Vodafone has announced that an estimated five million children are expected to benefit from Vodafone’s Instant Schools project – an online educational platform which addresses the perennial problem of inadequate teaching materials, textbooks and other assessment information in many schools in Africa.
Vodafone, through its Group Foundation, announced today that the project, launched earlier this year, is currently active in five countries in the sub-region including Ghana, Tanzania, Mozambique and DR Congo and is already making an impact. Developed in conjunction with Learning Equality* – a not-for-profit provider of open-source education, – Instant Schools offers global and local educational resources including subjects such as Maths and Science, providing millions of children and young people with access to education materials – from primary through to advanced high school level at no charge to Vodafone users.
A similar Vodafone Foundation initiative in South Africa – Vodacom e-School – is already benefiting 215,000 children.
Sub-Saharan Africa has the lowest rate of primary school enrolment globally, with 34 million of the 57 million out-of-school primary age children living in the region. Cultural norms and remote communities have resulted in out-of-school rates for primary and secondary school being significantly higher for girls in sub-Saharan Africa. According to UNESCO UIS, 15 million girls of primary school age will never get the chance to learn to read or write in primary school compared with 10 million boys. Nine million of these girls live in sub-Saharan Africa. In this region, the under-five mortality rate is nearly twice as high for mothers with no education as for those who have completed secondary school.

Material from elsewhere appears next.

Column: DataSheet1.xlsx-S10-437_prognostic_differentially_expressed_genes
Caption: Click here for additional data file
Genes (430): ABLIM3, ACE2, ACTA2, ACTC1, ADAM12, ADAM8, ADAMTS2, ADAMTS5, ADAP2, AEBP1, AHNAK2, AIFM3, AKAP12, AKR1B10, AKT3, AMIGO2, AMOTL1, ANGPTL2, ANGPTL4, ANO1, ANXA1, AOC3, APOD, APOE, ARHGEF17, ARL4C, ARMCX2, ARSI, ASPN, ATP10B, ATP2B4, AXL, BAG2, BCAT1, BCHE, BCL6, BGN, BHLHE40, BNC2, BOC, C11orf96, C14orf132, C3orf80, C5AR1, C5orf46, C7, CACNA2D1, CALB2, CALD1, CALHM2, CALU, CAV1, CAV2, CCDC102B, CCDC8, CCL11, CCL2, CCL20, CCL7, CCL8, CD109, CD163, CD2, CD248, CD36, CD93, CDH11, CDH17, CDH2, CDK14, CDR2L, CDX1, CDX2, CEBPA, CERCAM, CFTR, CHN2, CHST11, CHST15, CHST3, CHSY1, CHSY3, CILP, CKB, CKMT2, CLCA1, CLEC11A, CLIC4, CLIP3, CLIP4, CLRN3, CLU, CMTM3, CNTNAP1, COL10A1, COL11A1, COL16A1, COL18A1, COL1A1, COL1A2, COL3A1, COL4A1, COL4A2, COL5A1, COL5A2, COL5A3, COL6A1, COL6A2, COL8A1, COL8A2, COLEC12, COMP, COPZ2, COX7A1, CPQ, CPXM2, CRABP2, CRIP2, CRISPLD1, CRISPLD2, CRYAB, CSGALNACT2, CSRP2, CTHRC1, CTSL, CTTNBP2, CXCL10, CXCL11, CXCL13, CYBRD1, CYP1B1, CYTH4, DAPK1, DBN1, DCBLD2, DDC, DDIT4, DENND5A, DIP2C, DNAAF9, DNAJB4, DOK3, DOK5, DUSP5, DYSF, ECM2, EFEMP2, EFS, EGR2, EGR3, EHD2, ELK3, EMILIN1, ENG, ENO2, ESAM, ETV5, EVL, F13A1, FABP1, FABP4, FAP, FBN1, FBXL7, FCGR2B, FCGR2C, FCN1, FERMT2, FGF7, FGFR1, FKBP10, FLNA, FOXC1, FOXD1, FRMD6, FSCN1, FST, FSTL3, G0S2, GADD45B, GALNT15, GAS1, GEM, GFPT2, GGH, GGT5, GIPC2, GJA1, GJB5, GLI3, GLIS2, GLIS3, GPA33, GPR137B, GPR15LG, GPR160, GPX2, GPX3, GPX8, GRP, GUCA2A, GUCY2C, GULP1, GYPC, HEG1, HLX, HOXB2, HOXC6, HSD11B2, HSPA6, HSPG2, HTR2B, HTRA1, IFFO1, IGFBP3, IGFBP6, IGFBP7, INHBA, ISLR, ISM1, ITGA5, ITGBL1, ITLN1, ITPRIP, JAM3, KCNE4, KCNJ8, KDR, KIF26B, KLF2, KLK10, KLK6, KRT6A, LAMA2, LAMA4, LAMB2, LAMC1, LAMP5, LATS2, LDOC1, LGALS1, LIX1L, LMCD1, LOX, LOXL1, LOXL2, LRRC31, LRRC32, LTBP1, LTBP2, MAP1B, MAP7D1, MARCO, MATN3, MCAM, MCC, MCEMP1, MEGF6, MEIS2, MEOX2, MFGE8, MGP, MLLT11, MMP12, MMP14, MMP19, MMP3, MMRN2, MN1, MPDZ, MRAS, MRC2, MS4A4A, MSN, MSR1, MSRB3, MXRA7, MXRA8, MYL9, NAP1L3, NAT2, NFATC1, NOTCH3, NOX1, NOX4, NRP1, NRP2, NT5E, NUAK1, NXN, OLFM4, OLFML2B, OLR1, OSMR, P4HA3, PBX3, PCSK5, PDGFRB, PDLIM3, PDLIM4, PDLIM7, PEAR1, PFKFB3, PHGR1, PHLDA3, PHLDB2, PIAS3, PKD2, PLA1A, PLA2G12B, PLA2G2A, PLAGL2, PLAU, PLCB4, PLEKHO2, PLK2, PLN, PLXND1, PMP22, PNLIPRP2, PNMA1, PODXL, POFUT4, POSTN, PPP1R14D, PPP1R18, PRELP, PRICKLE1, PRICKLE2, PRKD1, PRNP, PRR15, PTGIS, PTPN14, PTPRD, PTX3, PXDN, PYGL, QKI, RAMP1, RBP2, RBP7, RCN3, RDX, RETNLB, RGS16, RGS19, RGS2, RGS4, RHOJ, RNF43, S100A12, S100A8, S1PR3, SACS, SAMD13, SATB2, SCG2, SELE, SELENBP1, SELPLG, SERPINE1, SERPINH1, SFRP2, SGCD, SIGLEC1, SLC11A1, SLC13A2, SLC26A3, SLC2A3, SLC3A1, SLC43A3, SLC51B, SLIT2, SMARCA1, SMIM24, SOCS3, SOWAHA, SOX7, SPARC, SPARCL1, SPHK1, SPINK1, SPOCK1, SPP1, SRGAP2C, SRPX, STC1, STEAP4, STON1, SYNDIG1, TAGLN, TGFB1, TGFB1I1, TGFB3, TGFBR1, THBS1, THBS2, THY1, TIE1, TIMP1, TMEM45A, TNFAIP6, TNNT1, TNS1, TPM2, TREM2, TRIB2, TRPS1, TSHZ3, TSPAN4, TUBB6, UBE2E2, ULBP2, UNC5B, UST, VASN, VAV3, VCAN, VEGFC, VGLL3, VIL1, VIM, VSIG4, VWF, WASF1, WWTR1, ZFPM2, ZG16, ZNF532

The announcement comes as the Vodafone Foundation has published its Connected Education report, which found that the online educational resources made available through the Instant Schools For Africa programme could benefit more than 50 million children across Africa, India and Egypt by 2025, as the Vodafone Foundation increases its focus on these activities.
Vodafone Foundation Director Andrew Dunnett, said:
“From refugee camps to remote parts of Africa with few schools, connectivity gives children the opportunity for a better future. Instant Schools For Africa has the potential to transform the lives of millions of children excluded from education, giving them free access to the same materials used by children in developed markets to help them achieve their ambitions.”